A primeira desordem que se observa nesse mundo de projetos é o discurso de alguns políticos, principalmente do presidente da Câmara dos Deputados, Rodrigo Maia, quando afirma que todas as propostas podem convergir, podendo haver uma soma delas com a construção e a aprovação de uma apenas.
Errado. No Direito Tributário não há espaço para construções e aglutinações de propostas. O Direito Tributário não aceita e nem pode aceitar que se faça dessa ciência uma colcha de retalhos. Apenas uma proposta deve ser discutida e votada e essa deve ser elaborada com clareza e objetividade, não sendo a realidade do momento. Pelo contrário, o que se vê são falas inconsequentes e superficiais em torno dos resultados que possam advir dessas mudanças.
Todas as propostas, com exceção daquela apresentada pela Anafisco, intitulada Simplifica Já, têm prazos de transição para as novas regras tributárias a serem implementadas. O texto elaborado pelo governo federal prevê uma transição de cinco anos, a PEC 45, da Câmara dos Deputados, prevê uma transição em dez anos, com diminuição gradual das alíquotas dos impostos atuais, e a PEC 110 sugere uma transição de 15 anos, em duas etapas.
Tudo parece mágico e fácil quando se assiste aos pronunciamentos das autoridades sobre o tema na mídia brasileira, porém, indaga-se: e quem pagará pelo custo dos dois sistemas que terão de caminhar juntos?

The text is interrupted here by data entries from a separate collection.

Ligases: forming carbon-nitrogen bonds (EC 6.3) in the metabolic network seed_Seed269797_3 of Methanosarcina barkeri MS

- L-Glutamate:ammonia ligase (ADP-forming) (rxn00187): ATP + NH4(+) + L-glutamate => ADP + H(+) + L-glutamine + phosphate [cytoplasm]. Genes: peg.1757 or peg.906. EC 6.3.1.2
- Undecaprenyl-diphospho-N-acetylmuramoyl-(N-acetylglucosamine)- (rxn03406): ATP + NH4(+) + undecaprenyldiphospho-N-acetyl-(N-acetylglucosaminyl)muramoyl-L-alanyl-D-glutamyl-L-lysyl-D-alanyl-D-alanine => ADP + undecaprenyldiphospho-N-acetyl-(N-acetylglucosaminyl)muramoyl-L-alanyl-D-glutaminyl-L-lysyl-D-alanyl-D-alanine + phosphate [cytoplasm]. Genes: peg.1757 or peg.906. EC 6.3.1.2
- (R)-4'-Phosphopantothenate:L-cysteine ligase (rxn12512): ATP + (R)-4'-phosphopantothenate + L-cysteine => diphosphate + AMP + H(+) + N-[(R)-4-phosphopantothenoyl]-L-cysteine [cytoplasm]. Genes: peg.3491. EC 6.3.2.51, 6.3.2.5
- 2-(Formamido)-N1-(5-phosphoribosyl)acetamidine cyclo-ligase (ADP-forming) (rxn02937): 5-amino-1-(5-phospho-beta-D-ribosyl)imidazole + ADP + H(+) + phosphate <=> 2-formamido-N(1)-(5-O-phospho-beta-D-ribosyl)acetamidine + ATP [cytoplasm]. Genes: peg.336. EC 6.3.3.1
- UDP-N-acetylmuramoyl-L-alanyl-D-glutamyl-meso-2,6-diaminoheptanedioate:D-alanyl-D-alanine ligase(ADP-forming) (rxn03164): D-alanyl-D-alanine + ATP + UDP-N-acetyl-alpha-D-muramoyl-L-alanyl-gamma-D-glutamyl-meso-2,6-diaminopimelate => ADP + UDP-N-acetylmuramoyl-L-alanyl-D-glutamyl-6-carboxy-L-lysyl-D-alanyl- D-alanine + phosphate [cytoplasm]. EC 6.3.2.10
- UDP-N-acetylmuramate:L-alanine ligase (ADP-forming) (rxn02286): L-alanine + UDP-N-acetyl-alpha-D-muramate + ATP => ADP + H(+) + UDP-N-acetyl-alpha-D-muramoyl-L-alanine + phosphate [cytoplasm]. EC 6.3.2.8
- Undecaprenyl-diphospho-N-acetylmuramoyl-(N-acetylglucosamine)- (rxn03409): ATP + di-trans,octa-cis-undecaprenyl diphospho-[N-acetyl-alpha-D-glucosaminyl-(1->4)]-N-acetyl-alpha-D-muramoyl-L-alanyl-D-glutamyl-meso-2,6-diaminopimeloyl-D-alanyl-D-alanine + NH4(+) => ADP + undecaprenyldiphospho-N-acetyl-(N-acetyl-D-glucosaminyl)muramoyl-L-alanyl-D-glutaminyl-meso-2,6-diaminopimeloyl-D-alanyl-D-alanine + phosphate [cytoplasm]. Genes: peg.1757 or peg.906. EC 6.3.1.2
- biotin-carboxyl-carrier-protein:carbon-dioxide ligase (ADP-forming) (rxn06672): hydrogencarbonate + ATP + Holo-[carboxylase] <=> ADP + Carboxybiotin-carboxyl-carrier protein + phosphate [cytoplasm]. Genes: peg.1898. EC 6.3.4.14
- 5'-Phosphoribosylformylglycinamide:L-glutamine amido-ligase (ADP-forming) (rxn03084): N(2)-formyl-N(1)-(5-phospho-beta-D-ribosyl)glycinamide + ATP + L-glutamine + H2O => ADP + 2-formamido-N(1)-(5-O-phospho-beta-D-ribosyl)acetamidine + H(+) + L-glutamate + phosphate [cytoplasm]. Genes: peg.1534 and peg.1535 and peg.713. EC 6.3.5.3
- Xanthosine-5'-phosphate:L-glutamine amido-ligase (AMP-forming) (rxn00917): XMP + ATP + L-glutamine + H2O => GMP + diphosphate + AMP + 2 H(+) + L-glutamate [cytoplasm]. EC 6.3.5.2
- deamido-NAD+:ammonia ligase (AMP-forming) (rxn00138): deamido-NAD(+) + ATP + NH4(+) => diphosphate + NAD(+) + AMP + H(+) [cytoplasm]. Genes: peg.385 or peg.2277. EC 6.3.1.5
- (R)-4'-Phosphopantothenate:L-cysteine ligase (rxn09177): CTP + (R)-4'-phosphopantothenate + L-cysteine => CMP + diphosphate + H(+) + N-[(R)-4-phosphopantothenoyl]-L-cysteine [cytoplasm]. Genes: peg.3491. EC 6.3.2.5
- 5-Phospho-D-ribosylamine:glycine ligase (ADP-forming) (rxn02895): 5-phospho-beta-D-ribosylamine + ATP + glycine => N(1)-(5-phospho-beta-D-ribosyl)glycinamide + ADP + H(+) + phosphate [cytoplasm]. Genes: peg.2367. EC 6.3.4.13
- UTP:ammonia ligase (ADP-forming) (rxn00410): UTP + ATP + NH4(+) <=> CTP + ADP + 2 H(+) + phosphate [cytoplasm]. Genes: peg.2372. EC 6.3.4.2
- D-alanine:D-alanine ligase (ADP-forming) (rxn00851): 2 D-alanine + ATP => ADP + D-alanyl-D-alanine + H(+) + phosphate [cytoplasm]. EC 6.3.2.4
- biotin:CoA ligase (AMP-forming) (rxn00792): biotinyl-5'-AMP + diphosphate => ATP + biotin + H(+) [cytoplasm]. Genes: peg.1898. EC 6.3.4.15, 6.3.4.10, 6.3.4.11, 6.3.4.9
- UTP:L-glutamine amido-ligase (ADP-forming) (rxn00412): UTP + ATP + L-glutamine + H2O => CTP + ADP + 2 H(+) + L-glutamate + phosphate [cytoplasm]. Genes: peg.2372. EC 6.3.4.2
- UDP-N-acetylmuramoyl-L-alanyl-D-glutamate:(L)-meso-2,6-diaminoheptanedioate gamma-ligase (ADP-forming) (rxn02011): ATP + UDP-N-acetyl-alpha-D-muramoyl-L-alanyl-D-glutamate + meso-2,6-diaminopimelate => ADP + UDP-N-acetyl-alpha-D-muramoyl-L-alanyl-gamma-D-glutamyl-meso-2,6-diaminopimelate + H(+) + phosphate [cytoplasm]. EC 6.3.2.13
- cobyrinate:L-glutamine amido-ligase (ADP-forming) (rxn06979): 2 ADP + Cob(II)yrinate diamide + 3 H(+) + 2 L-glutamate + 2 phosphate <=> 2 ATP + cob(II)yrinate + 2 L-glutamine + 2 H2O [cytoplasm]. Genes: peg.1198 or peg.1726 or peg.524. EC 6.3.5.11
- L-Citrulline:L-aspartate ligase (AMP-forming) (rxn01434): diphosphate + AMP + Argininosuccinic acid <=> L-aspartate + ATP + L-citrulline [cytoplasm]. Genes: peg.2490. EC 6.3.4.5
- Undecaprenyl-diphospho-N-acetylmuramoyl-(N-acetylglucosamine)-L-alanyl-gamma-D-glutamyl-L-lysyl-D-alanyl-D-alanine:ammonia ligase (ADP-forming) (rxn03407): beta-D-GlcNAc-(1->4)-Mur2Ac(oyl-L-Ala-gamma-D-Glu-L-Lys-D-Ala-D-Ala)-di-trans,octa-cis-undecaprenyl diphosphate + ATP + NH4(+) => ADP + beta-D-GlcNAc-(1->4)-Mur2Ac(oyl-L-Ala-D-isoglutaminyl-L-Lys-D-Ala-D-Ala)-di-trans,octa-cis-undecaprenyl diphosphate + H(+) + phosphate [cytoplasm]. Genes: peg.1757 or peg.906. EC 6.3.5.-
- UDP-N-acetylmuramoyl-L-alanine:D-glutamate ligase(ADP-forming) (rxn02008): ATP + D-glutamate + UDP-N-acetyl-alpha-D-muramoyl-L-alanine => ADP + UDP-N-acetyl-alpha-D-muramoyl-L-alanyl-D-glutamate + H(+) + phosphate [cytoplasm]. EC 6.3.2.9
- R05225 (rxn03540): 4 ADP + adenosylcob(III)yrate + 4 H(+) + 4 L-glutamate + 4 phosphate <=> 4 ATP + adenosylcob(III)yrinate a,c-diamide + 4 L-glutamine + 4 H2O [cytoplasm]. Genes: peg.3352. EC 6.3.5.10
- adenosylcobyric acid:(R)-1-aminopropan-2-ol ligase (ADP-forming) (rxn05054): (R)-1-aminopropan-2-ol + ATP + adenosylcob(III)yrate <=> ADP + adenosylcob(III)inamide + H(+) + phosphate [cytoplasm]. Genes: peg.2145. EC 6.3.1.10
- L-aspartate:L-glutamine amido-ligase (AMP-forming) (rxn00416): L-aspartate + ATP + L-glutamine + H2O => L-asparagine + diphosphate + AMP + H(+) + L-glutamate [cytoplasm]. Genes: peg.1958. EC 6.3.5.4
- adenosylcobyric acid:(R)-1-aminopropan-2-yl phosphate ligase (rxn04384): ADP + adenosylcob(III)inamide phosphate + H(+) + phosphate <=> (R)-1-aminopropan-2-yl phosphate + ATP + adenosylcob(III)yrate [cytoplasm]. Genes: peg.2145. EC 6.3.1.10
- 1-(5-Phosphoribosyl)-5-amino-4-carboxyimidazole:L-aspartate ligase (ADP-forming) (rxn03147): L-aspartate + ATP + 5-amino-1-(5-phospho-D-ribosyl)imidazole-4-carboxylate => (2S)-2-[5-amino-1-(5-phospho-beta-D-ribosyl)imidazole-4-carboxamido]succinate + ADP + 2 H(+) + phosphate [cytoplasm]. Genes: peg.708 or peg.3614. EC 6.3.2.6
- IMP:L-aspartate ligase (GDP-forming) (rxn00838): IMP + GTP + L-aspartate + 2 H(+) => GDP + N6-(1,2-Dicarboxyethyl)-AMP + phosphate [cytoplasm]. Genes: peg.582. EC 6.3.4.4
- hydrogen-carbonate:L-glutamine amido-ligase (ADP-forming, carbamate-phosphorylating) (rxn00414): hydrogencarbonate + 2 ATP + L-glutamine + H2O => 2 ADP + carbamoyl phosphate + 2 H(+) + L-glutamate + phosphate [cytoplasm]. Genes: peg.2491 and peg.2492. EC 6.3.5.5, 6.3.4.16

E os profissionais da área tributária, como os contabilistas e os advogados tributaristas, terão condições de arcar com esse aumento de despesas justamente numa época de crise econômica, agravada ainda mais pela Covid-19? Certo mesmo é que tudo recairá na conta do contribuinte, que compra a mercadoria ou consome o serviço.
O grande problema da reforma tributária neste país é que a querem a qualquer custo e por motivos meramente políticos, mesmo sabedores de que essas alterações não trarão melhorias ao povo brasileiro, afinal, o povo nada sabe sobre o sistema tributário. Registro, igualmente, o escasso diálogo aberto e informal de alguns congressistas com as pessoas que lidam na prática com essa ciência, que é o coração e o cérebro de uma sociedade. Já defendi, e continuo defendendo, que uma reforma desse porte deveria ser realizada de forma bem mais ampla e estudada minunciosamente por uma comissão formada por juristas da área tributária, seja da esfera pública, seja da esfera privada, e, ainda, por profissionais que atuam nas administrações tributárias das três esferas de governo e pessoal ligado à ciência da computação.

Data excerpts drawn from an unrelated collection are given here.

beta-Alanine metabolism - Salpingoeca rosetta
KEGG pathway sre00410
Organism: Salpingoeca rosetta (Eukaryotes > Protists > other Opisthokonta > Choanoflagellates)
Class: Metabolism > Metabolism of other amino acids

[Malonate semialdehyde pathway, propanoyl-CoA => acetyl-CoA (module M00013, partly present)]
1. Propanoyl-CoA <=> Propenoyl-CoA. Electron-transferring flavoprotein + Propanoyl-CoA <=> Reduced electron-transferring flavoprotein + Propenoyl-CoA (R04432, EC 1.3.8.1). Catalysed by butyryl-CoA dehydrogenase: PTSG_03010. Alternatively: Propanoyl-CoA + Oxygen <=> Propenoyl-CoA + Hydrogen peroxide (R12356, EC 1.3.3.6). Catalysed by acyl-CoA oxidase: PTSG_00839.
2. Propenoyl-CoA <=> 3-Hydroxypropionyl-CoA. 3-Hydroxypropionyl-CoA <=> Propenoyl-CoA + H2O (R03045, EC 4.2.1.17). Catalysed by enoyl-CoA hydratase: PTSG_03836; enoyl-CoA hydratase / long-chain 3-hydroxyacyl-CoA dehydrogenase: PTSG_07214.
3. 3-Hydroxypropionyl-CoA <=> 3-Hydroxypropanoate. 3-Hydroxypropanoate + CoA <=> 3-Hydroxypropionyl-CoA + H2O (R03158, EC 3.1.2.4). Catalysed by 3-hydroxyisobutyryl-CoA hydrolase: PTSG_06969.
4. 3-Hydroxypropanoate <=> 3-Oxopropanoate. Reaction R01608. No gene of this genome is placed on this step.
5. 3-Oxopropanoate => Acetyl-CoA. 3-Oxopropanoate + CoA + NAD+ <=> Acetyl-CoA + CO2 + NADH + H+ (R00705, EC 1.2.1.18, 1.2.1.27). Catalysed by malonate-semialdehyde dehydrogenase (acetylating) / methylmalonate-semialdehyde dehydrogenase: PTSG_09626. Alternatively: 3-Oxopropanoate + CoA + NADP+ <=> Acetyl-CoA + CO2 + NADPH + H+ (R00706, EC 1.2.1.18). Catalysed by malonate-semialdehyde dehydrogenase (acetylating) / methylmalonate-semialdehyde dehydrogenase: PTSG_09626.

[Further reactions]
* Carnosine => beta-Alanine + L-Histidine. Carnosine + H2O <=> beta-Alanine + L-Histidine (R01166, EC 3.4.13.18). Catalysed by cytosolic nonspecific dipeptidase: PTSG_10206.
* L-Aspartate => beta-Alanine. L-Aspartate <=> beta-Alanine + CO2 (R00489, EC 4.1.1.15). Catalysed by glutamate decarboxylase: PTSG_06384.
* 3-Aminopropanal => beta-Alanine. 3-Aminopropanal + NAD+ + H2O <=> beta-Alanine + NADH + H+ (R00904, EC 1.2.1.3). Catalysed by aldehyde dehydrogenase (NAD+): PTSG_05426, PTSG_11163; aldehyde dehydrogenase family 7 member A1: PTSG_07579.
* 4-Aminobutyraldehyde => 4-Aminobutanoate. 4-Aminobutyraldehyde + NAD+ + H2O <=> 4-Aminobutanoate + NADH + H+ (R02549, EC 1.2.1.3). Catalysed by aldehyde dehydrogenase (NAD+): PTSG_05426, PTSG_11163; aldehyde dehydrogenase family 7 member A1: PTSG_07579.

[Compounds on the map]
Acetyl-CoA; L-Aspartate; Malonyl-CoA; beta-Alanine; Propanoyl-CoA; Uracil; L-Histidine; 3-Oxopropanoate; Spermidine; 4-Aminobutanoate; Malonate; Carnosine; 5,6-Dihydrouracil; 4-Aminobutyraldehyde; Spermine; Propynoate; Pantothenate; Propenoyl-CoA; 1,3-Diaminopropane; 3-Hydroxypropanoate; N-Acetyl-beta-alanine; beta-Alanyl-N(pi)-methyl-L-histidine; beta-Alanyl-CoA; 3-Ureidopropionate; D-4'-Phosphopantothenate; Quinolinate; beta-Alanyl-L-arginine; beta-Alanyl-L-lysine; 3-Aminopropanal; 3-Hydroxypropionyl-CoA; beta-Nitropropanoate; 3-Aminopropiononitrile

[Related pathways]
* Fatty acid biosynthesis; Pyrimidine metabolism; Alanine, aspartate and glutamate metabolism; Arginine and proline metabolism; Cyanoamino acid metabolism; Propanoate metabolism; Pantothenate and CoA biosynthesis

Ainda falando dos custos, cabe lembrar que em todos os modelos fala-se da criação de um comitê gestor para fins de controle do novo sistema a ser implantado com a reforma tributária dos tributos sobre o consumo. É óbvio que, para tanto, considerando o tamanho de nosso país e das unificações pretendidas, será necessário investir em inteligência artificial, com a introdução de sistemas modernos e capazes de arcar com a simplificação prometida pelas propostas acima evidenciadas, lembrando, ainda, que não há nenhum estudo prévio que identifique que com a reforma tributária haverá redução da carga fiscal para a população brasileira.
Por último, vale lembrar que, com exceção do Simplifica Já, todas as demais propostas acima comentadas retiram a competência dos municípios para tributar o ISS, que é o Imposto Sobre Serviços. Tal alteração joga os municípios nas mãos dos outros entes federados, que poderão a qualquer momento mudar as regras do jogo, sempre que assim entenderem necessário. Dessa forma, a segurança jurídica estará verdadeiramente ameaçada para esses entes e, consequentemente, para a população que neles habita.

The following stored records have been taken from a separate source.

Organism: Actinidia chinensis
Source: MapMan bin assignment (PLAZA 5.0)

Subunit U2AF1/U2AF35 (4):
Actinidia11330, Actinidia39881, Actinidia00820, Actinidia15550

Large subunit U2AF2/U2AF65 (4):
Actinidia35651, Actinidia36546, Actinidia19171, Actinidia39452

MapMan bin: RNA processing > pre-mRNA splicing > U2-type-intron-specific major spliceosome > U2 small nuclear ribonucleoprotein particle (snRNP) > U2AF pre-RNA splicing auxiliary factor heterodimer
Identifier: 16.2.1.2.11
Parent terms: is a RNA processing > pre-mRNA splicing > U2-type-intron-specific major spliceosome > U2 small nuclear ribonucleoprotein particle (snRNP)
Child terms with annotated genes: RNA processing > pre-mRNA splicing > U2-type-intron-specific major spliceosome > U2 small nuclear ribonucleoprotein particle (snRNP) > U2AF pre-RNA splicing auxiliary factor heterodimer > small subunit U2AF1/U2AF35 (4); RNA processing > pre-mRNA splicing > U2-type-intron-specific major spliceosome > U2 small nuclear ribonucleoprotein particle (snRNP) > U2AF pre-RNA splicing auxiliary factor heterodimer > large subunit U2AF2/U2AF65 (4)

Ademais, caso isso efetivamente vier a ocorrer, e eu particularmente entendo que tal mudança não se faz possível por conta da quebra do Estado federado, é lógico que os municípios, principalmente os de grande porte, não ficarão calados, e nem podem fazê-lo, afinal, voltarão aos anos 60, num retrocesso sem precedentes. A eles, em meu entendimento, independentemente dos repasses que lhes serão devidos, caberá uma indenização pela perda de sua competência em poder tributar o seu imposto municipal mais rentável, afinal, são os únicos a perder autonomia com as reformas apresentadas e essa perda de competência deve ser evidentemente ressarcida.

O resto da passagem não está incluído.